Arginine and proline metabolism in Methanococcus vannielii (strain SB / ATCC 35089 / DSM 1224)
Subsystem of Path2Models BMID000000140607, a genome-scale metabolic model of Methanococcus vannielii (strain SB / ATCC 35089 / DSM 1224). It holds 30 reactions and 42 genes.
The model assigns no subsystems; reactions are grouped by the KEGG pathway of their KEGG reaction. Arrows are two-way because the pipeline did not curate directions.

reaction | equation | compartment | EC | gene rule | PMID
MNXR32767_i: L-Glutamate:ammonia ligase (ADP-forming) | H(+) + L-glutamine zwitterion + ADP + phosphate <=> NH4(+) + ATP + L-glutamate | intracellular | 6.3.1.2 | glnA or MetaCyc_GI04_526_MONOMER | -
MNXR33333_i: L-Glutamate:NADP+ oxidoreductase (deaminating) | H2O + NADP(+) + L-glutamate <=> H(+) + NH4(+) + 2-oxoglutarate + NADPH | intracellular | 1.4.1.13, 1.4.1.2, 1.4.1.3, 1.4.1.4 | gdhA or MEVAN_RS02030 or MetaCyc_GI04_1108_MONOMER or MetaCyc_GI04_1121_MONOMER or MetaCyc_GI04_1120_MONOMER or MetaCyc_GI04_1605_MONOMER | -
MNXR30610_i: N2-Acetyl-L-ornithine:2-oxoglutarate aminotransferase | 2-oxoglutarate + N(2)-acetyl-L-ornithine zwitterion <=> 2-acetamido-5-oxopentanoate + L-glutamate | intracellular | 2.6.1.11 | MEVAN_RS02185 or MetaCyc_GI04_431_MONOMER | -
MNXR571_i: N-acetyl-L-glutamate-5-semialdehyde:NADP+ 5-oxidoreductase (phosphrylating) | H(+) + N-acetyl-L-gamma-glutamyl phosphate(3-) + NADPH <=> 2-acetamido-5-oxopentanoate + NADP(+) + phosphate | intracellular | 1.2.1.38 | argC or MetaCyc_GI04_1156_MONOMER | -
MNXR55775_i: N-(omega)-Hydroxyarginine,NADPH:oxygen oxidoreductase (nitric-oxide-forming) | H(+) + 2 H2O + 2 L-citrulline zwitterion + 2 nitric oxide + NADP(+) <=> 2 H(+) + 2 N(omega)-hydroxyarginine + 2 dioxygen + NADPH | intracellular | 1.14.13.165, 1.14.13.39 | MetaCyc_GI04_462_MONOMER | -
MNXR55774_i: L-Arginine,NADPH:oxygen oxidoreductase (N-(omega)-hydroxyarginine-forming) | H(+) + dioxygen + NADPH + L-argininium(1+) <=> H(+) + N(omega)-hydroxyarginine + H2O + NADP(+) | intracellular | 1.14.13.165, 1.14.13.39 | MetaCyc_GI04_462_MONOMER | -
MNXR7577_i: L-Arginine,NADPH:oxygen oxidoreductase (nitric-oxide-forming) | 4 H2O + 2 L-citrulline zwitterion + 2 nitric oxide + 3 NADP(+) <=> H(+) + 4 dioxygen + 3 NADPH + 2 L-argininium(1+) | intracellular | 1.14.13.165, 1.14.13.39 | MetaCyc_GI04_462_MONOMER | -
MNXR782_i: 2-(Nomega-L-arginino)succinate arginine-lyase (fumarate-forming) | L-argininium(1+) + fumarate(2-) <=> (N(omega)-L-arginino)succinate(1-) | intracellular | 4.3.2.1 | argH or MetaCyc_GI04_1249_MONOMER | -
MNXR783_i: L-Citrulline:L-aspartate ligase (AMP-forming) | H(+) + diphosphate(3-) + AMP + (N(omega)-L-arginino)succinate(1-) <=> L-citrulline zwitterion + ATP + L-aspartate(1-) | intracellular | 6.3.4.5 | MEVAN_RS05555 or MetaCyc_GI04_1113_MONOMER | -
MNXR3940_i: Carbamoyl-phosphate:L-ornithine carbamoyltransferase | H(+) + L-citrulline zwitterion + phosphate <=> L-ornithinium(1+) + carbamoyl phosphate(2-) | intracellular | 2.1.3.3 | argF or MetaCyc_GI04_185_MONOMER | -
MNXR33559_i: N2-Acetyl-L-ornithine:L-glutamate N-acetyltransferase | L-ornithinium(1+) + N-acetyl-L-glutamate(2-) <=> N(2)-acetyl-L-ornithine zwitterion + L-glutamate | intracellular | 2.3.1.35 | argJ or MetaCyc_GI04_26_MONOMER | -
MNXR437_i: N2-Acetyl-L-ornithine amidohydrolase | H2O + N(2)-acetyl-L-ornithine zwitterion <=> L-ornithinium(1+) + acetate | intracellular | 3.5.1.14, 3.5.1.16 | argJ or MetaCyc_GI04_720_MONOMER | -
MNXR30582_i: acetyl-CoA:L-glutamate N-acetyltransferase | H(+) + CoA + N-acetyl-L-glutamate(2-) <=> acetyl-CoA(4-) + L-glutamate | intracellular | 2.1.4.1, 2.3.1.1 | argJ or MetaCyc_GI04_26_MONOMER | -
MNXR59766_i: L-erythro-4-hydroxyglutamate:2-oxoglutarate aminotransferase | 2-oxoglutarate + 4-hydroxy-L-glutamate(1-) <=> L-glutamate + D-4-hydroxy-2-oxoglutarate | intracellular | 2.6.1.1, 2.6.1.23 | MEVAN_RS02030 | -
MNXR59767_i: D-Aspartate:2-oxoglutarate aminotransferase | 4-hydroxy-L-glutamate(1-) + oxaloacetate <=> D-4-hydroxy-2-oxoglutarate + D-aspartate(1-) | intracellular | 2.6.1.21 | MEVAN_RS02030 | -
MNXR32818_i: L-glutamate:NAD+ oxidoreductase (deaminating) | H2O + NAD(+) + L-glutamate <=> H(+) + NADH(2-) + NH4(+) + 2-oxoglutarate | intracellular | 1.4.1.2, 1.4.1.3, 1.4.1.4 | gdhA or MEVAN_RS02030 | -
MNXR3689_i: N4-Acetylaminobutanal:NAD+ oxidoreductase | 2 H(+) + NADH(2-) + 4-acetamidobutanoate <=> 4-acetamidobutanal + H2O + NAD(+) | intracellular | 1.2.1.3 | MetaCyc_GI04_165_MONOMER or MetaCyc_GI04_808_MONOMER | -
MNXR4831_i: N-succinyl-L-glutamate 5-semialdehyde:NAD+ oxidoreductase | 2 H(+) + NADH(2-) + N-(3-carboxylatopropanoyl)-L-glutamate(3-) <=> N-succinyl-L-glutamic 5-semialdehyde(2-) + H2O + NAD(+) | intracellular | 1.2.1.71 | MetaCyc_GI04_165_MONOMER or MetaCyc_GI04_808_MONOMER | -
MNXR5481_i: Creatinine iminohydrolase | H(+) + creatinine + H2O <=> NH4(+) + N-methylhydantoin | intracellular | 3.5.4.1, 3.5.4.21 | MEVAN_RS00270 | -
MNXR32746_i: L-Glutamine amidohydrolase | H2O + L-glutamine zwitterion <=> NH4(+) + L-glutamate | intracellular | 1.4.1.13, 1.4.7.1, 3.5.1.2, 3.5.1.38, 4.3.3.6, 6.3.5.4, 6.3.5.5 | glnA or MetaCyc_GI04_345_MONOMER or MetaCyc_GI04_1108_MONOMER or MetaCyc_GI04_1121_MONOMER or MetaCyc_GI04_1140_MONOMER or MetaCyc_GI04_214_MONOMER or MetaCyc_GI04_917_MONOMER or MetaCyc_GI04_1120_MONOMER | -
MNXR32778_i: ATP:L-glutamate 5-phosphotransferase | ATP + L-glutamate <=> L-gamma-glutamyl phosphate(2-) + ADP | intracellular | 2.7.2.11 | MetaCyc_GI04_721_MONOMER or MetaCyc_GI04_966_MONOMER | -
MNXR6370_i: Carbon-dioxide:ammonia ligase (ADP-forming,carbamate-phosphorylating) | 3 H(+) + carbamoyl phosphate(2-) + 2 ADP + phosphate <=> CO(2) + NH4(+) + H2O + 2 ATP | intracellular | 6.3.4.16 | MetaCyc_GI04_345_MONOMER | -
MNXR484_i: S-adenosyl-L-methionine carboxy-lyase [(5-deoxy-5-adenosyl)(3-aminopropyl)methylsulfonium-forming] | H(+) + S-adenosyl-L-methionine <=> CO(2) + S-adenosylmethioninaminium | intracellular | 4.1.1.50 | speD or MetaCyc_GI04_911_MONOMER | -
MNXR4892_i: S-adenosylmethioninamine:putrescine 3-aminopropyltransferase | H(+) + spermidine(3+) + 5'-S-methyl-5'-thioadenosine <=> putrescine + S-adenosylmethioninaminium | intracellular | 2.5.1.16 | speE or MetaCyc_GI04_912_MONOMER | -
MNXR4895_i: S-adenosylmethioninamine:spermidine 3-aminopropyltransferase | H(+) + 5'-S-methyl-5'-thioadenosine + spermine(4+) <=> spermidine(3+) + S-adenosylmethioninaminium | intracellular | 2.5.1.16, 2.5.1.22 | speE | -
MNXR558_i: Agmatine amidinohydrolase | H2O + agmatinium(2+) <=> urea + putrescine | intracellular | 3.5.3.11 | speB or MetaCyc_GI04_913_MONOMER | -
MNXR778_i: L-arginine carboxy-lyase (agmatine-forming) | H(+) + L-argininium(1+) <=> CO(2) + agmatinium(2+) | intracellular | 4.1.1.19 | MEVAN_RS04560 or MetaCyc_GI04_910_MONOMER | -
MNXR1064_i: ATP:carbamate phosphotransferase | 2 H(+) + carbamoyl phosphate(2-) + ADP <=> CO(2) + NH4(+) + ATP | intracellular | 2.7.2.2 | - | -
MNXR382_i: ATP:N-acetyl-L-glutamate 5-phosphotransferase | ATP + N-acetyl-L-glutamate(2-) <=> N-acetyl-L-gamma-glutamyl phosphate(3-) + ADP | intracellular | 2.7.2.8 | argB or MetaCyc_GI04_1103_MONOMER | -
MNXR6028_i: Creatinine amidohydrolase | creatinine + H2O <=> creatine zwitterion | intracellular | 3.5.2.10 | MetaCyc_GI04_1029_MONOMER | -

YOUR INSTRUCTIONS |
Every line in the records above that has "Methanococcus" counts once. Give the total and nothing else.

RESULT OF THIS EXERCISE |
2